I’m the first one to take issue with the inevitable game haters who think they’re a waste of time. I disagree fundamentally with those who suggest they can’t be “art”, or lack the potential for real depth of storytelling. And most importantly, I think they can be a nice way to let off a little steam.

But this scares me.

It’s a commercial for Battlefield 4. A game series, truthfully, I could never get into. But you don’t have to be a devotee to be unsettled, as the commercial assures you that the violent description of gameplay is “real”, and for “real players”. The player describes “shooting one dude”, “pop[ing] another”, and gleefully recounts that stabbing a player in the water was “just awesome”.

I played Doom. I played Halo. I understand the way these games glorify, and live in the world of, violence. Their content is not my primary issue. What concerns me is the willful mass marketing of the games as such, and the problematic nature of packaging such a game through the thrilling experience of violence. It not only raises ugly questions about EA’s marketing tactics, it sets our community back in the face of a long, overwhelmingly oppressive conversation about violence which has haunted the gaming industry for over a decade.

I’ve been reading the debates surrounding video game violence since I was in my mid teens. In the wake of the DC Navy Yard shooting last month, many were quick to turn to the fact that the shooter was “obsessed with violent video games” (http://www.huffingtonpost.com/2013/09/20/video-game-lobby_n_3957441.html).

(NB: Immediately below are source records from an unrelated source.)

Cardiolipin Biosynthesis CL(i-12:0/i-21:0/i-19:0/i-12:0) (SMP0054211, PW055119)

Organism: Homo sapiens
Category: Disease

Summary
Cardiolipin (CL) is an important component of the inner mitochondrial membrane where it constitutes about 20% of the total lipid composition. It is essential for the optimal function of numerous enzymes that are involved in mitochondrial energy metabolism. (Wikipedia) Cardiolipin biosynthesis occurs mainly in the mitochondria, but there also exists an alternative synthesis route for CDP-diacylglycerol that takes place in the endoplasmic reticulum. This second route may supplement this pathway. All membrane-localized enzymes are coloured dark green in the image. First, dihydroxyacetone phosphate (or glycerone phosphate) from glycolysis is used by the cytosolic enzyme glycerol-3-phosphate dehydrogenase [NAD(+)] to synthesize sn-glycerol 3-phosphate. Second, the mitochondrial outer membrane enzyme glycerol-3-phosphate acyltransferase esterifies an acyl-group to the sn-1 position of sn-glycerol 3-phosphate to form 1-acyl-sn-glycerol 3-phosphate (lysophosphatidic acid or LPA). Third, the enzyme 1-acyl-sn-glycerol-3-phosphate acyltransferase converts LPA into phosphatidic acid (PA or 1,2-diacyl-sn-glycerol 3-phosphate) by esterifying an acyl-group to the sn-2 position of the glycerol backbone. PA is then transferred to the inner mitochondrial membrane to continue cardiolipin synthesis. Fourth, magnesium-dependent phosphatidate cytidylyltransferase catalyzes the conversion of PA into CDP-diacylglycerol. Fifth, CDP-diacylglycerol--glycerol-3-phosphate 3-phosphatidyltransferase synthesizes phosphatidylglycerophosphate (PGP). Sixth, phosphatidylglycerophosphatase and protein-tyrosine phosphatase dephosphorylates PGP to form phosphatidylglycerol (PG). Last, cardiolipin synthase catalyzes the synthesis of cardiolipin by transferring a phosphatidyl group from a second CDP-diacylglycerol to PG. It requires a divalent metal cation cofactor. Newly synthesized cardiolipins undergo remodeling, a process carried out by the enzyme tafazzin. A mutated tafazzin gene disrupts this post-synthetic remodeling and causes Barth syndrome (BTHS), an X-linked human disease (PMID: 16973164). BTHS patients seem to lack acyl specificity and consequently, many potential cardiolipin species can exist (PMID: 16226238).

Reactions
1. NADH + Dihydroxyacetone phosphate + Hydrogen Ion => NAD + Glycerol 3-phosphate; enzyme: Glycerol-3-phosphate dehydrogenase [NAD(+)], cytoplasmic (GPD1)
2. Isododecanoyl-CoA + Glycerol 3-phosphate => Coenzyme A + LPA(i-12:0/0:0); enzyme: Glycerol-3-phosphate acyltransferase 1, mitochondrial (GPAM)
3. LPA(i-12:0/0:0) + Isoheneicosanoyl-CoA => Coenzyme A + PA(i-12:0/i-21:0); enzyme: 1-acyl-sn-glycerol-3-phosphate acyltransferase epsilon (AGPAT5)
4. Cytidine triphosphate + PA(i-12:0/i-21:0) => CDP-DG(i-12:0/i-21:0) + Pyrophosphate; enzyme: Phosphatidate cytidylyltransferase 2 (CDS2); EC 2.7.7.41
5. CDP-DG(i-12:0/i-21:0) + Glycerol 3-phosphate => Cytidine monophosphate + PGP(i-12:0/i-21:0); enzyme: CDP-diacylglycerol--glycerol-3-phosphate 3-phosphatidyltransferase, mitochondrial (PGS1); EC 2.7.8.5
6. Water + PGP(i-12:0/i-21:0) => Phosphate + PG(i-12:0/i-21:0); enzyme: Phosphatidylglycerophosphatase and protein-tyrosine phosphatase 1 (PTPMT1)
7. CDP-DG(i-19:0/i-12:0) + PG(i-12:0/i-21:0) => Cytidine monophosphate + CL(i-12:0/i-21:0/i-19:0/i-12:0); enzyme: Cardiolipin synthase (CRLS1)

Linked pathways
Glycolysis via Dihydroxyacetone phosphate

Proteins
Phosphatidate cytidylyltransferase 2 (CDS2, O95674); Cardiolipin synthase (CRLS1, Q9UJA2); CDP-diacylglycerol--glycerol-3-phosphate 3-phosphatidyltransferase, mitochondrial (PGS1, Q32NB8); Glycerol-3-phosphate acyltransferase 1, mitochondrial (GPAM, Q9HCL2); Glycerol-3-phosphate dehydrogenase [NAD(+)], cytoplasmic (GPD1, P21695); Phosphatidylglycerophosphatase and protein-tyrosine phosphatase 1 (PTPMT1, Q8WUK0); 1-acyl-sn-glycerol-3-phosphate acyltransferase epsilon (AGPAT5, Q9NUQ2)

Metabolites
CDP-DG(i-12:0/i-21:0); CDP-DG(i-19:0/i-12:0); CL(i-12:0/i-21:0/i-19:0/i-12:0); Coenzyme A; Cytidine monophosphate; Cytidine triphosphate; Dihydroxyacetone phosphate; Glycerol 3-phosphate; Hydrogen Ion; Isododecanoyl-CoA; Isoheneicosanoyl-CoA; LPA(i-12:0/0:0); NAD; NADH; PA(i-12:0/i-21:0); PG(i-12:0/i-21:0); PGP(i-12:0/i-21:0); Phosphate; Pyrophosphate; Water

References
PMID 16678169, PMID 21173190, PMID 22409430, PMID 18238778, PMID 16460752, PMID 24549054, PMID 7772607, PMID 14702039, PMID 17974005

It’s not a new connection. Since Columbine rocked the American fabric in the late 1990s, there’s a been a unique fixation on the role of the first person shooter in mass shootings. Just note this 2009 retrospective on Columbine, which makes some rather erroneous assertions about the FPS genre. For instance:

“You, and unfortunately parents, are clueless about what creates the video game addiction. What separates Doom from other video games and toys is one big point. They are deliberately programmed to make the player a “first person shooter.”” (http://www.nydailynews.com/life-style/health/role-video-game-addiction-played-columbine-shootings-article-1.361104)

This ignores, of course, some very viable evidence which suggests that if video games are such a direct route to violence, this same data should be replicated across the video game playing world. Right? Well…

Max Fisher of The Washington Post reports differently. His analysis of video games and violence across the ten largest video game markets didn’t back up such claims empirically. As he found, “countries where video games are popular also tend to be some of the world’s safest (probably because these countries are stable and developed, not because they have video games). And we also have learned, once again, that America’s rate of firearm-related homicides is extremely high for the developed world.” (http://www.washingtonpost.com/blogs/worldviews/wp/2012/12/17/ten-country-comparison-suggests-theres-little-or-no-link-between-video-games-and-gun-murders/)

This point, too, seems to have its origin in the late 1990s. A quotation from a September article published by the Atlantic Wire highlights the work of Katherine Newman, a Johns Hopkins Professor who reports in her book Rampage: The Social Roots of School Shootings that “millions of young people play video games full of fistfights, blazing guns, and body slams. Bodies litter the floor in many of our most popular films. Yet only a minuscule fraction of the consumers become violent. Hence, if there is an effect, children are not all equally susceptible to it.” (http://www.theatlanticwire.com/entertainment/2013/09/dont-blame-violent-video-games-mondays-mass-shooting/69499/)

Still, we grasp for straws at the world of machismo violence propagated by such games. In the search for a simple yes or no causal relationship we demonize games that can be creative, fun, gentle, horrifying, as diverse as the artistic mediums we consume or the people we meet.

My fear is not that video games cause violence. They do so no more than they cause me to fastidiously complete side quests in virtual (or real) life. Indeed, I owe my artistic sensibilities to games like Vagrant Story as much as my pop culture fiendishness to Grand Theft Auto 3. What truly scares me is the way cultural moments like this Battlefield 4 commercial feed into, rather than repudiate, the stereotypes reductive, anti-game critics are all too willing to embrace.